By Sbongile Sokela
On 28 January 2026, the school visit and Back to School Campaign of the Afrika Mayibuye Youth Movement, led by its President, Keamogetswe Masike, together with Skeem GP, took place as a deliberate political and educational intervention aimed at motivating and encouraging young people and learners to take their education, leadership, and future seriously.
Beyond motivation, the programme fundamentally seeks to establish the Mayibuye Learners Movement in high schools. This initiative is informed by the reality that learners are not merely recipients of education policy, but are directly affected by systemic failures such as overcrowded classrooms, collapsing infrastructure, unsafe scholar transport, under-resourced schools, and the erosion of learner dignity in working-class communities.
The Mayibuye Learners Movement is intended to organise learners into a conscious, disciplined, and principled formation that can articulate their lived experiences, defend their rights, promote academic excellence, and cultivate a generation of politically aware young people who understand the structural causes of inequality in education. It will serve as a platform to develop leadership, encourage civic responsibility, and ensure that learner voices are not marginalised in decisions that affect their futures.
This programme is therefore not symbolic, nor a once-off visit, but part of a broader strategy to build sustainable learner organisation across the country, restore dignity in public schooling, and contribute to the long-term struggle for social justice and the total emancipation of the youth.
Speaking during the visit, Keamogetswe Masike, President of the Afrika Mayibuye Youth Movement, said the campaign’s success would not be judged by appearances. “The success of the Back to School Campaign will not be measured through optics. Instead, we measure impact through organisation, continuity, and material change. Our benchmarks include the establishment and sustainability of Mayibuye Learners Movement structures within schools; the development of learner leadership committees that are active, disciplined, and politically conscious; and the ability of learners to collectively articulate and escalate challenges affecting their education, including infrastructure decay, overcrowding, safety, and access to learning resources.”
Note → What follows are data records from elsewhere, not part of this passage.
## Formaldehyde assimilation, ribulose monophosphate pathway (module M00345, partly present)
1. D-Ribulose 5-phosphate + Formaldehyde <=> D-arabino-Hex-3-ulose 6-phosphate. Reaction R05338. No gene of this genome is placed on this step.
2. D-arabino-Hex-3-ulose 6-phosphate <=> D-Fructose 6-phosphate. Reaction R05339. No gene of this genome is placed on this step.
3. D-Fructose 6-phosphate <=> D-Fructose 1,6-bisphosphate. ATP + D-Fructose 6-phosphate <=> ADP + D-Fructose 1,6-bisphosphate (R00756, EC 2.7.1.11). Catalysed by 6-phosphofructokinase 2: C0J29_19200; ATP-dependent phosphofructokinase / diphosphate-dependent phosphofructokinase: C0J29_09955.
4. D-Fructose 1,6-bisphosphate <=> D-Glyceraldehyde 3-phosphate. D-Fructose 1,6-bisphosphate <=> Glycerone phosphate + D-Glyceraldehyde 3-phosphate (R01068, EC 4.1.2.13). Catalysed by fructose-bisphosphate aldolase, class I: C0J29_00650, C0J29_19555; fructose-bisphosphate aldolase, class II: fbaA (C0J29_03755).

## Further reactions
  L-Threonine => 2-Oxobutanoate. L-Threonine <=> 2-Oxobutanoate + Ammonia (R00996, EC 4.3.1.19). Catalysed by threonine dehydratase: C0J29_13445, C0J29_32435.
  L-Methionine => S-Adenosyl-L-methionine. Orthophosphate + Diphosphate + S-Adenosyl-L-methionine <=> ATP + L-Methionine + H2O (R00177, EC 2.5.1.6). Catalysed by S-adenosylmethionine synthetase: C0J29_12545.
  O-Phospho-L-homoserine => L-Threonine. O-Phospho-L-homoserine + H2O <=> L-Threonine + Orthophosphate (R01466, EC 4.2.3.1). Catalysed by threonine synthase: C0J29_22520, C0J29_31590.
  L-Arogenate => L-Phenylalanine. L-Arogenate <=> L-Phenylalanine + H2O + CO2 (R00691, EC 4.2.1.51). Catalysed by prephenate dehydratase: C0J29_29795.
  L-Serine + L-Homocysteine => L-Cystathionine. L-Serine + L-Homocysteine <=> L-Cystathionine + H2O (R01290, EC 4.2.1.22). Catalysed by cystathionine beta-synthase: C0J29_24190.
  D-Ribose 5-phosphate => 5-Phospho-alpha-D-ribose 1-diphosphate. ATP + D-Ribose 5-phosphate <=> AMP + 5-Phospho-alpha-D-ribose 1-diphosphate (R01049, EC 2.7.6.1). Catalysed by ribose-phosphate pyrophosphokinase: C0J29_12330, C0J29_24605.
  Pyruvate => Oxaloacetate. ATP + Pyruvate + HCO3- <=> ADP + Orthophosphate + Oxaloacetate (R00344, EC 6.4.1.1). Catalysed by pyruvate carboxylase: C0J29_10210, C0J29_23750.
  3-Methyl-2-oxobutanoic acid => alpha-Isopropylmalate. alpha-Isopropylmalate + CoA <=> Acetyl-CoA + 3-Methyl-2-oxobutanoic acid + H2O (R01213, EC 2.3.3.13). Catalysed by 2-isopropylmalate synthase: leuA (C0J29_28850).
  alpha-Isopropylmalate => (2R,3S)-3-Isopropylmalate. (2R,3S)-3-Isopropylmalate <=> alpha-Isopropylmalate (R10170, EC 4.2.1.33). Catalysed by 3-isopropylmalate/(R)-2-methylmalate dehydratase large subunit: leuC; 3-isopropylmalate/(R)-2-methylmalate dehydratase small subunit: leuD.
  (2R,3S)-3-Isopropylmalate => 4-Methyl-2-oxopentanoate. (2R,3S)-3-Isopropylmalate + NAD+ <=> 4-Methyl-2-oxopentanoate + CO2 + NADH + H+ (R10052, EC 1.1.1.85). Catalysed by 3-isopropylmalate dehydrogenase: C0J29_10035.
  L-Aspartate => L-Asparagine. ATP + L-Aspartate + L-Glutamine + H2O <=> AMP + Diphosphate + L-Asparagine + L-Glutamate (R00578, EC 6.3.5.4). Catalysed by asparagine synthase (glutamine-hydrolysing): asnB (C0J29_18240), asnB (C0J29_20010).
  L-Glutamate => L-Glutamine. ATP + L-Glutamate + Ammonia <=> ADP + Orthophosphate + L-Glutamine (R00253, EC 6.3.1.2). Catalysed by glutamine synthetase: glnA (C0J29_06285), C0J29_10720, C0J29_14850, C0J29_15950, glnA (C0J29_18375), C0J29_18435.
  L-Glutamine => L-Glutamate. 2 L-Glutamate + NADP+ <=> L-Glutamine + 2-Oxoglutarate + NADPH + H+ (R00114, EC 1.4.1.13). Catalysed by glutamate synthase (NADPH) large chain: C0J29_29905; glutamate synthase (NADPH) small chain: gltD (C0J29_29900).
  Glycine <=> L-Serine. 5,10-Methylenetetrahydrofolate + Glycine + H2O <=> Tetrahydrofolate + L-Serine (R00945, EC 2.1.2.1). Catalysed by glycine hydroxymethyltransferase: C0J29_24090.
  L-Serine => Pyruvate. L-Serine <=> Pyruvate + Ammonia (R00220, EC 4.3.1.19). Catalysed by threonine dehydratase: C0J29_13445, C0J29_32435.
  2-Oxoglutarate <=> L-Glutamate. L-Alanine + 2-Oxoglutarate <=> Pyruvate + L-Glutamate (R00258, EC 2.6.1.2). Catalysed by alanine-synthesizing transaminase: C0J29_03485.
  (S)-1-Pyrroline-5-carboxylate => L-Proline. L-Proline + NAD+ <=> (S)-1-Pyrroline-5-carboxylate + NADH + H+ (R01248, EC 1.5.1.2). Catalysed by pyrroline-5-carboxylate reductase: C0J29_04530.
  O-Phospho-L-serine => L-Cysteine. O-Phospho-L-serine + Hydrogen sulfide <=> L-Cysteine + Orthophosphate (R07274, EC 2.5.1.47). Catalysed by cysteine synthase: cysK, C0J29_28485.
  L-Histidinol => L-Histidine. L-Histidinol + 2 NAD+ + H2O <=> L-Histidine + 2 NADH + 2 H+ (R01158, EC 1.1.1.23). Catalysed by histidinol dehydrogenase: hisD.
  L-Leucine <=> 4-Methyl-2-oxopentanoate. L-Leucine + 2-Oxoglutarate <=> 4-Methyl-2-oxopentanoate + L-Glutamate (R01090, EC 2.6.1.42). Catalysed by branched-chain amino acid aminotransferase: C0J29_18290.

## Modules complete in this genome
  Valine/isoleucine biosynthesis, pyruvate => valine / 2-oxobutanoate => isoleucine (M00019)
  Serine biosynthesis, glycerate-3P => serine (M00020)
  Cysteine biosynthesis, serine => cysteine (M00021)
  Histidine biosynthesis, PRPP => histidine (M00026)
  Ornithine biosynthesis, glutamate => ornithine (M00028)
  Citrate cycle, first carbon oxidation, oxaloacetate => 2-oxoglutarate (M00010)
  Glycolysis, core module involving three-carbon compounds (M00002)
  PRPP biosynthesis, ribose-5P => PRPP (M00005)
  Pentose phosphate pathway, non-oxidative phase, fructose-6P => ribose-5P (M00007)
  Proline biosynthesis, glutamate => proline (M00015)
  Lysine biosynthesis, succinyl-DAP pathway, aspartate => lysine (M00016)
  Methionine biosynthesis, aspartate => homoserine => methionine (M00017)
  Threonine biosynthesis, aspartate => homoserine => threonine (M00018)
  Isoleucine biosynthesis, threonine => 2-oxobutanoate => isoleucine (M00570)
  Leucine biosynthesis, 2-oxoisovalerate => 2-oxoisocaproate (M00432)
  Arginine biosynthesis, ornithine => arginine (M00844)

Masike also explained that the choice of Lefa Efa Secondary School was intentional and strategic. “Lefa Efa Secondary School was not chosen by coincidence, convenience, or public relations considerations. It represents the material conditions faced by the majority of working-class schools in Kwa-Thema and across the country. It reflects both the challenges and the resilience of township public education. Our movement deliberately prioritises schools rooted in working-class communities because that is where educational inequality is most visible and most violently reproduced. Lefa Efa stands as a strategic entry point to engage learners who are directly affected by systemic neglect, underinvestment, and structural exclusion, while also recognising the school’s potential as a centre of learner leadership and organisation. At Lefa Efa Secondary School, learners are expected to pursue excellence under conditions that actively undermine their dignity and right to quality education.”
He further highlighted the dire conditions facing learners at the school. “The state of sanitation is unacceptable toilets are dysfunctional, unhygienic, and unsafe, particularly for young women learners, reflecting a broader failure to treat working-class children as worthy of basic human dignity. The school hall, a critical space for assemblies, cultural activities, examinations, and learner development, is dysfunctional, depriving learners of a communal and educational facility that should serve as a centre of intellectual and social life. This absence limits both academic support programmes and extracurricular development, further narrowing opportunities for learners who already face structural disadvantages.”
Masike added that the challenges faced by learners extend beyond the school gates. “Most learners at Lefa Efa come from deeply impoverished households, where unemployment, food insecurity, and overcrowded living conditions are everyday realities. What is happening at Lefa Efa is not an isolated failure; it is a microcosm of systemic neglect of township schools. It exposes an education system that speaks the language of policy while ignoring lived conditions on the ground. This is precisely why learner organisation is critical because without organised learner voices, these injustices remain normalised, invisible, and unresolved.”